▶ [EXERCISE DETAILS] Please work out how many lines include the word "Paper" in the entries, and reply with only the count.

** DATA EXTRACTS follows **

Source: Rummagene, which extracts columns of genes from supplementary tables. Genes are given as human symbols even where the study used another organism, and not in the table's order.

Genes (8): ACSL1, CPT1B, CPT1A, POU5F1, CPT1C, NANOG, SOX2, CPT2
Column: vetsci-11-00397.nxml-Table_1-Gene

Paper: PMC11435492
Source: Rummagene, which extracts columns of genes from supplementary tables. Genes are given as human symbols even where the study used another organism, and not in the table's order.

Genes (28): NSFL1C, ADD3, PFKFB2, NDUFV3, CBFB, FBLN2, SYNPO, MRPS22, FBLN1, PLEC, SRL, TPM1, HSPB7, PDLIM5, PDLIM3, TTN, TNS1, PNKD, LRRFIP1, DGKZ, SORBS2, STRN3, IDH3B, FHL1, MYBPC3, ATP2A2, PFN2, SLC25A3
Column: pr3c00789.nxml-Table_1-Gene_Name

Genes (37): ANK2, SORBS1, EPB41L2, PDLIM5, MYOM1, TTN, DGKZ, MAP4, MYBPC3, SORBS2, LMO7, PDLIM3, ACOT9, HSPB7, CD55, MAP3K20, CARD19, IMMT, OBSCN, FBLN1, SPTAN1, PKM, LDB3, DPYSL3, SRL, YBX3, TNS1, CAPZB, MXRA7, MTHFR, PALLD, RTN4, SPTB, PDHX, DNAJB6, ECE1, ACTN4
Column: pr3c00789_si_004.txt--gn

Genes (124): YBX3, POLR2M, SPTB, LMO7, MXRA7, EPB41L2, CLASP1, ABI3BP, SET, TNS1, GYG1, CRIP3, CD55, KIF13A, DGKZ, MYO6, RALY, STRN3, TTN, ALDH9A1, MAP3K20, PSMD4, MRPL43, METAP2, PPP2R3A, TPCN1, FHL1, FERMT2, DNAJB6, TPM1, IRF2BP2, ABLIM1, ITGB4, ARHGEF11, COL6A2, BSG, TPM4, SORBS1, FBLN1, NHERF2, PDLIM3, UBAP2L, FBLN2, MACF1, PCBP2, SPTAN1, PPP1R12B, ACOT9, PFN2, PALM2AKAP2, PDLIM5, VCAN, MYL6, PPP2R5C, OXR1, NEBL, NELFB, GNAS, CAPZB, PRRC2C, SCRIB, NSFL1C, RBM39, CAST, RYR2, GAB1, ATE1, ITGB1, KLC1, MSRB3, SRRM1, NDUFA10, LMNA, PABPC4, ADD3, NDUFV3, IKBIP, PFKFB2, COMP, PICALM, ANK3, IMMT, PNKD, MPST, CBFB, MRPS22, SYNPO, HYCC1, DBI, VDAC3, CLTC, KRAS, LRRFIP1, OBSCN, DOCK9, PKM, FILIP1, SPHKAP, IDH3B, SLK, DPYSL3, PRKG1, PDCD6IP, GLS, PLEC, MAP4, TACC2, SRL, CARS1, ANK2, FHOD3, LTBP4, ANXA6, LDB3, SORBS2, PALLD, MYOM1, SEPTIN9, SYNRG, ATP2A2, ABCF1, MYBPC3, SLC25A3, HSPB7
Column: pr3c00789_si_005.txt--Gene

Genes (62): ANK2, GNAS, POLR2M, STRN3, UBAP2L, VCAN, CRIP3, SPHKAP, LDB3, FILIP1, PLEC, FBLN2, SRL, CARS1, MYBPC3, RALY, NHERF2, TPCN1, ATP2A2, PABPC4, FERMT2, SPTB, TACC2, YBX3, IMMT, SPTAN1, OBSCN, DPYSL3, EPB41L2, SYNRG, ABLIM1, GAB1, ARHGEF11, BSG, SYNPO, GYG1, MACF1, MXRA7, RBM39, MAP4, NELFB, COMP, ALDH9A1, PPP2R3A, MRPL43, ANK3, SORBS1, LMNA, TPM1, NDUFV3, SCRIB, CD55, MYOM1, SLK, NEBL, IRF2BP2, PFKFB2, ADD3, LMO7, PCBP2, MPST, PNKD
Column: pr3c00789_si_006.txt--Gene

Paper: PMC11296937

** End of DATA EXTRACTS **

▶ [RESPONSE BOX] 2